News (Media Awareness Project) - Canada: Review: The Devil Take These Angels |
Title: | Canada: Review: The Devil Take These Angels |
Published On: | 2006-04-22 |
Source: | Globe and Mail (Canada) |
Fetched On: | 2008-01-14 07:07:48 |
THE DEVIL TAKE THESE ANGELS
Angels Of Death: Inside The Bikers' Global Crime Empire
By William Marsden and Julian Sher Knopf Canada, 464 pages, $34.95
'They had not planned on beheading her." With this chilling
introduction to the 2001 murder of Cynthia Garcia, whose bloated
remains were found in the Arizona desert, Angels of Death becomes a
razor-edged ride to the core of evil and back.

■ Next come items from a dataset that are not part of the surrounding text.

BGIOSGA035322, BGIOSGA035334, BGIOSGA035335, BGIOSGA035336, BGIOSGA035339, BGIOSGA035349, BGIOSGA035351, BGIOSGA035356, BGIOSGA035358, BGIOSGA035361, BGIOSGA035362, BGIOSGA035363, BGIOSGA035366, BGIOSGA035368, BGIOSGA035374, BGIOSGA035380, BGIOSGA035381, BGIOSGA035384, BGIOSGA035386, BGIOSGA035387, BGIOSGA035389, BGIOSGA035391, BGIOSGA035392, BGIOSGA035393, BGIOSGA035400,
BGIOSGA035405, BGIOSGA035409, BGIOSGA035410, BGIOSGA035413, BGIOSGA035418, BGIOSGA035419, BGIOSGA035421, BGIOSGA035425, BGIOSGA035426, BGIOSGA035429, BGIOSGA035430, BGIOSGA035434, BGIOSGA035435, BGIOSGA035436, BGIOSGA035440, BGIOSGA035447, BGIOSGA035448, BGIOSGA035450, BGIOSGA035452, BGIOSGA035454, BGIOSGA035456, BGIOSGA035458, BGIOSGA035461, BGIOSGA035462, BGIOSGA035465,
BGIOSGA035468, BGIOSGA035473, BGIOSGA035474, BGIOSGA035475, BGIOSGA035476, BGIOSGA035477, BGIOSGA035479, BGIOSGA035484, BGIOSGA035485, BGIOSGA035487, BGIOSGA035490, BGIOSGA035498, BGIOSGA035501, BGIOSGA035508, BGIOSGA035510, BGIOSGA035511, BGIOSGA035513, BGIOSGA035514, BGIOSGA035516, BGIOSGA035518, BGIOSGA035520, BGIOSGA035522, BGIOSGA035523, BGIOSGA035524, BGIOSGA035525,
BGIOSGA035526, BGIOSGA035527, BGIOSGA035528, BGIOSGA035529, BGIOSGA035534, BGIOSGA035541, BGIOSGA035545, BGIOSGA035546, BGIOSGA035547, BGIOSGA035549, BGIOSGA035552, BGIOSGA035561, BGIOSGA035562, BGIOSGA035564, BGIOSGA035565, BGIOSGA035567, BGIOSGA035576, BGIOSGA035578, BGIOSGA035582, BGIOSGA035584, BGIOSGA035585, BGIOSGA035586, BGIOSGA035589, BGIOSGA035594, BGIOSGA035595,
BGIOSGA035598, BGIOSGA035599, BGIOSGA035600, BGIOSGA035601, BGIOSGA035602, BGIOSGA035604, BGIOSGA035606, BGIOSGA035608, BGIOSGA035611, BGIOSGA035615, BGIOSGA035619, BGIOSGA035620, BGIOSGA035624, BGIOSGA035627, BGIOSGA035628, BGIOSGA035636, BGIOSGA035637, BGIOSGA035641, BGIOSGA035647, BGIOSGA035648, BGIOSGA035651, BGIOSGA035652, BGIOSGA035655, BGIOSGA035656, BGIOSGA035657,
BGIOSGA035658, BGIOSGA035659, BGIOSGA035662, BGIOSGA035663, BGIOSGA035664, BGIOSGA035665, BGIOSGA035669, BGIOSGA035672, BGIOSGA035676, BGIOSGA035678, BGIOSGA035679, BGIOSGA035680, BGIOSGA035681, BGIOSGA035683, BGIOSGA035691, BGIOSGA035693, BGIOSGA035694, BGIOSGA035699, BGIOSGA035700, BGIOSGA035701, BGIOSGA035706, BGIOSGA035707, BGIOSGA035717, BGIOSGA035718, BGIOSGA035724,
BGIOSGA035725, BGIOSGA035726, BGIOSGA035727, BGIOSGA035728, BGIOSGA035729, BGIOSGA035730, BGIOSGA035731, BGIOSGA035736, BGIOSGA035738, BGIOSGA035739, BGIOSGA035741, BGIOSGA035747, BGIOSGA035748, BGIOSGA035751, BGIOSGA035755, BGIOSGA035758, BGIOSGA035759, BGIOSGA035763, BGIOSGA035767, BGIOSGA035770, BGIOSGA035776, BGIOSGA035779, BGIOSGA035780, BGIOSGA035782, BGIOSGA035793,
BGIOSGA035795, BGIOSGA035796, BGIOSGA035800, BGIOSGA035802, BGIOSGA035803, BGIOSGA035804, BGIOSGA035805, BGIOSGA035806, BGIOSGA035807, BGIOSGA035808, BGIOSGA035809, BGIOSGA035812, BGIOSGA035813, BGIOSGA035814, BGIOSGA035817, BGIOSGA035819, BGIOSGA035821, BGIOSGA035822, BGIOSGA035824, BGIOSGA035825, BGIOSGA035826, BGIOSGA035828, BGIOSGA035831, BGIOSGA035832, BGIOSGA035833,
BGIOSGA035834, BGIOSGA035835, BGIOSGA035837, BGIOSGA035841, BGIOSGA035842, BGIOSGA035843, BGIOSGA035845, BGIOSGA035846, BGIOSGA035849, BGIOSGA035852, BGIOSGA035853, BGIOSGA035860, BGIOSGA035861, BGIOSGA035862, BGIOSGA035867, BGIOSGA035868, BGIOSGA035869, BGIOSGA035870, BGIOSGA035871, BGIOSGA035872, BGIOSGA035873, BGIOSGA035874, BGIOSGA035875, BGIOSGA035876, BGIOSGA035877,
BGIOSGA035879, BGIOSGA035883, BGIOSGA035884, BGIOSGA035885, BGIOSGA035886, BGIOSGA035888, BGIOSGA035890, BGIOSGA035891, BGIOSGA035892, BGIOSGA035893, BGIOSGA035894, BGIOSGA035896, BGIOSGA035897, BGIOSGA035898, BGIOSGA035899, BGIOSGA035900, BGIOSGA035901, BGIOSGA035902, BGIOSGA035904, BGIOSGA035906, BGIOSGA035912, BGIOSGA035913, BGIOSGA035916, BGIOSGA035918, BGIOSGA035919,
BGIOSGA035923, BGIOSGA035925, BGIOSGA035929, BGIOSGA035930, BGIOSGA035933, BGIOSGA035935, BGIOSGA035937, BGIOSGA035938, BGIOSGA035940, BGIOSGA035950, BGIOSGA035952, BGIOSGA035958, BGIOSGA035959, BGIOSGA035961, BGIOSGA035962, BGIOSGA035965, BGIOSGA035966, BGIOSGA035971, BGIOSGA035974, BGIOSGA035975, BGIOSGA035977, BGIOSGA035979, BGIOSGA035980, BGIOSGA035984, BGIOSGA035985,
BGIOSGA035988, BGIOSGA035989, BGIOSGA035990, BGIOSGA035991, BGIOSGA035992, BGIOSGA035995, BGIOSGA035998, BGIOSGA036004, BGIOSGA036007, BGIOSGA036008, BGIOSGA036009, BGIOSGA036010, BGIOSGA036014, BGIOSGA036015, BGIOSGA036017, BGIOSGA036018, BGIOSGA036022, BGIOSGA036023, BGIOSGA036024, BGIOSGA036027, BGIOSGA036032, BGIOSGA036033, BGIOSGA036039, BGIOSGA036041, BGIOSGA036042,
BGIOSGA036043, BGIOSGA036045, BGIOSGA036047, BGIOSGA036049, BGIOSGA036050, BGIOSGA036052, BGIOSGA036053, BGIOSGA036054, BGIOSGA036056, BGIOSGA036057, BGIOSGA036058, BGIOSGA036059, BGIOSGA036060, BGIOSGA036066, BGIOSGA036067, BGIOSGA036069, BGIOSGA036070, BGIOSGA036071, BGIOSGA036072, BGIOSGA036073, BGIOSGA036075, BGIOSGA036081, BGIOSGA036091, BGIOSGA036092, BGIOSGA036094,
BGIOSGA036095, BGIOSGA036096, BGIOSGA036097, BGIOSGA036098, BGIOSGA036099, BGIOSGA036100, BGIOSGA036108, BGIOSGA036109, BGIOSGA036114, BGIOSGA036115, BGIOSGA036121, BGIOSGA036123, BGIOSGA036126, BGIOSGA036130, BGIOSGA036134, BGIOSGA036135, BGIOSGA036136, BGIOSGA036139, BGIOSGA036140, BGIOSGA036145, BGIOSGA036147, BGIOSGA036153, BGIOSGA036155, BGIOSGA036156, BGIOSGA036158,
BGIOSGA036162, BGIOSGA036165, BGIOSGA036166, BGIOSGA036167, BGIOSGA036168, BGIOSGA036172, BGIOSGA036178, BGIOSGA036180, BGIOSGA036184, BGIOSGA036186, BGIOSGA036187, BGIOSGA036188, BGIOSGA036191, BGIOSGA036195, BGIOSGA036196, BGIOSGA036202, BGIOSGA036203, BGIOSGA036204, BGIOSGA036205, BGIOSGA036206, BGIOSGA036208, BGIOSGA036218, BGIOSGA036226, BGIOSGA036228, BGIOSGA036231,
BGIOSGA036234, BGIOSGA036240, BGIOSGA036241, BGIOSGA036244, BGIOSGA036245, BGIOSGA036246, BGIOSGA036247, BGIOSGA036251, BGIOSGA036258, BGIOSGA036260, BGIOSGA036261, BGIOSGA036263, BGIOSGA036266, BGIOSGA036268, BGIOSGA036270, BGIOSGA036273, BGIOSGA036274, BGIOSGA036276, BGIOSGA036285, BGIOSGA036286, BGIOSGA036292, BGIOSGA036294, BGIOSGA036295, BGIOSGA036298, BGIOSGA036300,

By her biker murderer's own brusque assessment, Garcia was "a nobody,
a loser." Yet her tawdry death became an integral element of a
perversely glamorous mystique which, according to William Marsden and
Julian Sher, continues to make the Hells Angels the world's most
powerful and feared motorcycle club.
Angels of Death is as contemporary as it gets. Its most recent case
studies are scarcely weeks old; its intense analysis of this evil
empire as current and finely tuned as a newly minted Harley chopper.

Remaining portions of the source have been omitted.